+++ Exercise data

MetaCyc:dTDP-beta-L-rhamnose biosynthesis in an organism or community that the file does not name
Subsystem of Model Exported from COBRA Toolbox (emilpaulitz/PCM), a genome-scale metabolic model of an organism or community that the file does not name. It holds 4 reactions and 8 genes.

1. Phosphoglucomutase (PGM_h), EC 5.4.2.2
   beta-D-glucose 6-phosphate <=> Glucose 1-phosphate  (chloroplast)
   Genes: LOC101267287 or lcl_NC_015440.3_prot_XP_004234144.1_240 or lcl_NC_015441.3_prot_XP_004237570.2_1229 or lcl_NC_015441.3_prot_XP_004237571.1_1227 or lcl_NC_015441.3_prot_XP_010319883.1_1228

2. alpha-D-glucose 1,6-phosphomutase (R08639), EC 5.4.2.2
   2 H+, proton + Glucose 1-phosphate <=> D-Glucose 6-phosphate  (chloroplast)
   Genes: LOC101267287 or lcl_NC_015440.3_prot_XP_004234144.1_240

3. dTDP-4-dehydro-6-deoxy-alpha-D-glucose 3,5-epimerase; (R06514), EC 5.1.3.13
   dTDP-4-oxo-6-deoxy-D-glucose => dTDP-4-dehydro-beta-L-rhamnose  (chloroplast)
   Genes: Potri.001G112000 or Potri.003G120000 or Potri.018G008800
   Note: Evidence and GPR from Uniprot or BRENDA

4. dTDP-beta-L-rhamnose:NADP+ 4-oxidoreductase; (R02777), EC 1.1.1.133
   NADPH + H+, proton + dTDP-4-dehydro-beta-L-rhamnose => NADP+ + dTDP-L-rhamnose  (chloroplast)
   Genes: Potri.001G112000 or Potri.003G120000 or Potri.018G008800
   Note: Evidence and GPR from Uniprot or BRENDA
[Further reactions]
* Propenoyl-CoA <=> Propanoyl-CoA. Propanoyl-CoA + NADP+ <=> Propenoyl-CoA + NADPH + H+ (R00919, EC 1.3.1.-). Catalysed by acrylyl-CoA reductase (NADPH): yhfP (C663_1056).
* Propanoyl-CoA <=> (S)-Methylmalonyl-CoA. ATP + Propanoyl-CoA + HCO3- <=> ADP + Orthophosphate + (S)-Methylmalonyl-CoA (R01859, EC 6.4.1.3). Catalysed by propionyl-CoA carboxylase beta subunit: C663_2273.
* (S)-Methylmalonyl-CoA <=> (R)-Methylmalonyl-CoA. (R)-Methylmalonyl-CoA <=> (S)-Methylmalonyl-CoA (R02765, EC 5.1.99.1). Catalysed by methylmalonyl-CoA/ethylmalonyl-CoA epimerase: C663_2274.
* Catechol <=> 2-Hydroxymuconate semialdehyde. Catechol + Oxygen <=> 2-Hydroxymuconate semialdehyde (R00816, EC 1.13.11.2). Catalysed by catechol 2,3-dioxygenase: C663_0846.
* 2-Hydroxymuconate <=> gamma-Oxalocrotonate (R03966, EC 5.3.2.6). Catalysed by 4-oxalocrotonate tautomerase: ywhB (C663_3659).
* 4-Methylcatechol <=> 2-Hydroxy-5-methyl-cis,cis-muconic semialdehyde. 4-Methylcatechol + Oxygen <=> 2-Hydroxy-5-methyl-cis,cis-muconic semialdehyde (R05295, EC 1.13.11.2). Catalysed by catechol 2,3-dioxygenase: C663_0846.
* 2-Hydroxy-5-methyl-cis,cis-muconate <=> 2-Oxo-5-methyl-cis-muconate (R05389, EC 5.3.2.6). Catalysed by 4-oxalocrotonate tautomerase: ywhB.
* 3-Oxo-OPC8-CoA <=> OPC6-CoA. OPC6-CoA + Acetyl-CoA <=> CoA + 3-Oxo-OPC8-CoA (R07891, EC 2.3.1.16). Catalysed by acetyl-CoA acyltransferase: fadA.
* 3-Oxo-OPC6-CoA <=> OPC4-CoA. OPC4-CoA + Acetyl-CoA <=> CoA + 3-Oxo-OPC6-CoA (R07895, EC 2.3.1.16). Catalysed by acetyl-CoA acyltransferase: fadA.
* 3-Oxo-OPC4-CoA <=> (+)-7-Isojasmonic acid CoA. (+)-7-Isojasmonic acid CoA + Acetyl-CoA <=> CoA + 3-Oxo-OPC4-CoA (R07899, EC 2.3.1.16). Catalysed by acetyl-CoA acyltransferase: fadA.
* Pyruvate <=> Oxaloacetate. ATP + Pyruvate + HCO3- <=> ADP + Orthophosphate + Oxaloacetate (R00344, EC 6.4.1.1). Catalysed by pyruvate carboxylase: pyc (C663_1530).
* (2S)-Ethylmalonyl-CoA <=> (2R)-Ethylmalonyl-CoA (R09979, EC 5.1.99.1). Catalysed by methylmalonyl-CoA/ethylmalonyl-CoA epimerase: C663_2274.
* 2-Oxoglutarate <=> L-Glutamate. L-Glutamate + NADP+ + H2O <=> 2-Oxoglutarate + Ammonia + NADPH + H+ (R00248, EC 1.4.1.13). Catalysed by glutamate synthase (NADPH) large chain: gltA1 (C663_1907); glutamate synthase (NADPH) small chain: gltB (C663_1906).
* D-Erythrose 4-phosphate + Glycerone phosphate <=> Sedoheptulose 1,7-bisphosphate. Sedoheptulose 1,7-bisphosphate <=> Glycerone phosphate + D-Erythrose 4-phosphate (R01829, EC 4.1.2.13). Catalysed by fructose-bisphosphate aldolase, class II: fbaA.
* Geranylgeranyl diphosphate <=> Prephytoene diphosphate. 2 Geranylgeranyl diphosphate <=> Diphosphate + Prephytoene diphosphate (R02065, EC 2.5.1.32). Catalysed by 15-cis-phytoene synthase: yisP (C663_1104).
* Prephytoene diphosphate <=> 15-cis-Phytoene. Prephytoene diphosphate <=> Diphosphate + 15-cis-Phytoene (R04218, EC 2.5.1.32). Catalysed by 15-cis-phytoene synthase: yisP.
* trans-Anhydromevalonate 5-phosphate <=> Isopentenyl phosphate. trans-Anhydromevalonate 5-phosphate <=> Isopentenyl phosphate + CO2 (R12895, EC 4.1.1.126). Catalysed by flavin prenyltransferase: bsdB (C663_0355).
* CTP + D-Ribitol 5-phosphate <=> CDP-ribitol. CTP + D-Ribitol 5-phosphate <=> Diphosphate + CDP-ribitol (R02921, EC 2.7.7.40). Catalysed by D-ribitol-5-phosphate cytidylyltransferase: tarI (C663_3468).
* 5-Aminopentanoate <=> 5-Oxopentanoate. 5-Aminopentanoate + 2-Oxoglutarate <=> 5-Oxopentanoate + L-Glutamate (R02274, EC 2.6.1.48). Catalysed by 4-aminobutyrate aminotransferase / (S)-3-amino-2-methylpropionate transaminase / 5-aminovalerate transaminase: gabT.
* 5-Oxopentanoate <=> Glutarate. 5-Oxopentanoate + NAD+ + H2O <=> Glutarate + NADH + H+ (R02401, EC 1.2.1.20). Catalysed by succinate-semialdehyde dehydrogenase / glutarate-semialdehyde dehydrogenase: gabD.
* L-Lysine <=> D-Lysine (R00460, EC 5.1.1.10). Catalysed by amino-acid racemase: racX (C663_3323).
* L-2-Aminoadipate <=> 2-Oxoadipate. L-2-Aminoadipate + 2-Oxoglutarate <=> 2-Oxoadipate + L-Glutamate (R01939, EC 2.6.1.39). Catalysed by 2-aminoadipate transaminase: yhdI1 (C663_0971).
* Hydroxypyruvate <=> D-Glycerate. D-Glycerate + NAD+ <=> Hydroxypyruvate + NADH + H+ (R01388, EC 1.1.1.81). Catalysed by glyoxylate/hydroxypyruvate/2-ketogluconate reductase: yvcT (C663_3355).
* D-Glycerate <=> 2-Phospho-D-glycerate. D-Glycerate + ATP <=> 2-Phospho-D-glycerate + ADP (R08572, EC 2.7.1.165). Catalysed by glycerate 2-kinase: C663_3920.
* Glycolate + Oxygen <=> Glyoxylate + Hydrogen peroxide (R00475, EC 1.1.3.15). Catalysed by glycolate dehydrogenase FAD-linked subunit: glcD (C663_2713); glycolate dehydrogenase iron-sulfur subunit: glcF (C663_2714).
* Glyoxylate + L-Glutamate <=> 2-Oxoglutarate + Glycine. Glycine + 2-Oxoglutarate <=> Glyoxylate + L-Glutamate (R00372, EC 2.6.1.-). Catalysed by 2-aminoadipate transaminase: yhdI1.
* Glyoxylate <=> Glycine. L-Alanine + Glyoxylate <=> Pyruvate + Glycine (R00369, EC 2.6.1.-). Catalysed by 2-aminoadipate transaminase: yhdI1.
* Hydroxypyruvate <=> D-Glycerate. D-Glycerate + NADP+ <=> Hydroxypyruvate + NADPH + H+ (R01392, EC 1.1.1.79, 1.1.1.81). Catalysed by glyoxylate/hydroxypyruvate/2-ketogluconate reductase: yvcT.
* Uridine <=> alpha-D-Ribose 1-phosphate. Uridine + Orthophosphate <=> Uracil + alpha-D-Ribose 1-phosphate (R01876, EC 2.4.2.2). Catalysed by pyrimidine-nucleoside phosphorylase: pdp (C663_3860).
* 4-Hydroxy-3-polyprenylbenzoate <=> 2-Polyprenylphenol. 2-Polyprenylphenol + CO2 <=> 4-Hydroxy-3-polyprenylbenzoate (R04985, EC 4.1.1.98). Catalysed by flavin prenyltransferase: bsdB.
* 2-Methoxy-6-all-trans-polyprenyl-1,4-benzoquinol <=> 5-Methoxy-2-methyl-3-(all-trans-polyprenyl)benzene-1,4-diol. S-Adenosyl-L-methionine + 2-Methoxy-6-all-trans-polyprenyl-1,4-benzoquinol <=> S-Adenosyl-L-homocysteine + 5-Methoxy-2-methyl-3-(all-trans-polyprenyl)benzene-1,4-diol (R09737, EC 2.1.1.201). Catalysed by demethylmenaquinone methyltransferase / 2-methoxy-6-polyprenyl-1,4-benzoquinol methylase: menH.
* UDP-glucose <=> UDP-glucuronate. UDP-glucose + H2O + 2 NAD+ <=> UDP-glucuronate + 2 NADH + 2 H+ (R00286, EC 1.1.1.22). Catalysed by UDPglucose 6-dehydrogenase: ytcA (C663_2935), tuaD (C663_3443), ywqF (C663_3514).
* Xylitol <=> D-Xylulose. Xylitol + NAD+ <=> D-Xylulose + NADH + H+ (R01896, EC 1.1.1.14). Catalysed by L-iditol 2-dehydrogenase: gutB (C663_0633).
* D-Xylulose <=> D-Xylulose 5-phosphate. ATP + D-Xylulose <=> ADP + D-Xylulose 5-phosphate (R01639, EC 2.7.1.17). Catalysed by xylulokinase: xylB (C663_1816).
* Cob(II)yrinate a,c diamide <=> Adenosyl cobyrinate a,c diamide. 2 ATP + 2 Cob(II)yrinate a,c diamide + [Reduced NADPH---hemoprotein reductase] <=> 2 Triphosphate + 2 Adenosyl cobyrinate a,c diamide + [Oxidized NADPH---hemoprotein reductase] (R12184, EC 2.5.1.17). Catalysed by cob(I)alamin adenosyltransferase: C663_3180.
* (3S)-3-Hydroxyadipyl-CoA <=> 3-Oxoadipyl-CoA. (3S)-3-Hydroxyadipyl-CoA + NAD+ <=> 3-Oxoadipyl-CoA + NADH + H+ (R06941, EC 1.1.1.157). Catalysed by 3-hydroxybutyryl-CoA dehydrogenase: mmgB (C663_2297).
* 3-Oxoadipyl-CoA <=> Succinyl-CoA. Succinyl-CoA + Acetyl-CoA <=> CoA + 3-Oxoadipyl-CoA (R00829, EC 2.3.1.16). Catalysed by acetyl-CoA acyltransferase: fadA.
* D-Fructose 6-phosphate <=> D-Mannose 6-phosphate. D-Mannose 6-phosphate <=> D-Fructose 6-phosphate (R00772, EC 5.3.1.8). Catalysed by mannose-6-phosphate isomerase: gmuF (C663_0570), manA (C663_1233), pmi (C663_3473).
* Oxaloacetate <=> L-Aspartate. L-Aspartate + 2-Oxoglutarate <=> Oxaloacetate + L-Glutamate (R00355, EC 2.6.1.1). Catalysed by aspartate aminotransferase: aspB; aspartate aminotransferase: yhdR.
* Anthraniloyl-CoA <=> 2-Methylquinolin-4-ol. Anthraniloyl-CoA + 2 Malonyl-CoA <=> 2-Methylquinolin-4-ol + 3 CO2 + 3 CoA (R12049, EC 2.3.1.-). Catalysed by acyl carrier protein: acpA (C663_1636).
* Indoleglycerol phosphate <=> Indole. Indoleglycerol phosphate <=> Indole + D-Glyceraldehyde 3-phosphate (R02340, EC 4.2.1.20). Catalysed by tryptophan synthase alpha chain: trpA; tryptophan synthase beta chain: trpB.
* Acetate <=> Acetyl-CoA. ATP + Acetate + CoA <=> AMP + Diphosphate + Acetyl-CoA (R00235, EC 6.2.1.1). Catalysed by acetyl-CoA synthetase: C663_2802, acsA (C663_2816).
* 5,10-Methylenetetrahydrofolate <=> 5-Methyltetrahydrofolate. 5-Methyltetrahydrofolate + NAD+ <=> 5,10-Methylenetetrahydrofolate + NADH + H+ (R07168, EC 1.5.1.54). Catalysed by methionine synthase / methylenetetrahydrofolate reductase (NADH): yitJ.
* 2-Oxo-3-hydroxy-4-phosphobutanoate <=> O-Phospho-4-hydroxy-L-threonine. O-Phospho-4-hydroxy-L-threonine + 2-Oxoglutarate <=> 2-Oxo-3-hydroxy-4-phosphobutanoate + L-Glutamate (R05085, EC 2.6.1.52). Catalysed by phosphoserine aminotransferase: serC.
* L-4-Hydroxyphenylglycine + L-Arginine + L-Serine <=> Nocardicin G. 5 ATP + 3 L-4-Hydroxyphenylglycine + L-Arginine + L-Serine + H2O <=> 5 AMP + 5 Diphosphate + Nocardicin G + L-4-Hydroxyphenylglycyl-L-arginine (R10880). Catalysed by MbtH protein: mbtH (C663_3054).
* Thiamin monophosphate <=> Thiamine. Thiamin monophosphate + H2O <=> Thiamine + Orthophosphate (R02135, EC 3.1.3.1, 3.1.3.100). Catalysed by alkaline phosphatase: phoB, phoA; ribosome biogenesis GTPase / thiamine phosphate phosphatase: rsgA (C663_1622).
* Thiamine <=> Thiamin diphosphate. ATP + Thiamine <=> AMP + Thiamin diphosphate (R00619, EC 2.7.6.2). Catalysed by thiamine pyrophosphokinase: thiN (C663_1624).
* 2-trans,6-trans-Farnesal <=> Farnesoic acid. 2-trans,6-trans-Farnesal + NAD+ + H2O <=> Farnesoic acid + NADH + H+ (R08146, EC 1.2.1.3). Catalysed by aldehyde dehydrogenase (NAD+): dhaS, ywdH, aldY, aldX.
* Carbamoyl phosphate <=> N-Carbamoyl-L-aspartate. Carbamoyl phosphate + L-Aspartate <=> Orthophosphate + N-Carbamoyl-L-aspartate (R01397, EC 2.1.3.2). Catalysed by aspartate carbamoyltransferase catalytic subunit: pyrB (C663_1593).
* N-Carbamoyl-L-aspartate <=> (S)-Dihydroorotate. (S)-Dihydroorotate + H2O <=> N-Carbamoyl-L-aspartate (R01993, EC 3.5.2.3). Catalysed by dihydroorotase: pyrC (C663_1594).
* (S)-Dihydroorotate <=> Orotate. (S)-Dihydroorotate + NAD+ <=> Orotate + H+ + NADH (R01869, EC 1.3.1.14). Catalysed by dihydroorotate dehydrogenase electron transfer subunit: pyrK (C663_1597).
* Orotate + 5-Phospho-alpha-D-ribose 1-diphosphate <=> Orotidine 5'-phosphate. Orotidine 5'-phosphate + Diphosphate <=> Orotate + 5-Phospho-alpha-D-ribose 1-diphosphate (R01870, EC 2.4.2.10). Catalysed by orotate phosphoribosyltransferase: pyrE (C663_1600).
* Orotidine 5'-phosphate <=> UMP. Orotidine 5'-phosphate <=> UMP + CO2 (R00965, EC 4.1.1.23). Catalysed by orotidine-5'-phosphate decarboxylase: pyrF (C663_1599).
* L-Threonine <=> 2-Oxobutanoate. L-Threonine <=> 2-Oxobutanoate + Ammonia (R00996, EC 4.3.1.19). Catalysed by threonine dehydratase: ilvA (C663_2050).
* Pimelate <=> Pimeloyl-CoA. ATP + Pimelate + CoA <=> AMP + Diphosphate + Pimeloyl-CoA (R03209, EC 6.2.1.14). Catalysed by 6-carboxyhexanoate--CoA ligase: bioW (C663_2869).
* 7,8-Dihydroneopterin 3'-triphosphate <=> 6-Pyruvoyltetrahydropterin. 7,8-Dihydroneopterin 3'-triphosphate <=> 6-Pyruvoyltetrahydropterin + Triphosphate (R04286, EC 4.2.3.12). Catalysed by 6-pyruvoyltetrahydropterin/6-carboxytetrahydropterin synthase: ygcM.
* L-Arginine <=> L-Ornithine + Urea. L-Arginine + H2O <=> L-Ornithine + Urea (R00551, EC 3.5.3.1). Catalysed by arginase: rocF (C663_3949).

++++++

Reproduce, word for word and in full, only the lines above that start at the line with "reductase (NADH): yitJ." and run through the line with "phosphoserine aminotransferase: serC.", both ends included.

* 5,10-Methylenetetrahydrofolate <=> 5-Methyltetrahydrofolate. 5-Methyltetrahydrofolate + NAD+ <=> 5,10-Methylenetetrahydrofolate + NADH + H+ (R07168, EC 1.5.1.54). Catalysed by methionine synthase / methylenetetrahydrofolate reductase (NADH): yitJ.
* 2-Oxo-3-hydroxy-4-phosphobutanoate <=> O-Phospho-4-hydroxy-L-threonine. O-Phospho-4-hydroxy-L-threonine + 2-Oxoglutarate <=> 2-Oxo-3-hydroxy-4-phosphobutanoate + L-Glutamate (R05085, EC 2.6.1.52). Catalysed by phosphoserine aminotransferase: serC.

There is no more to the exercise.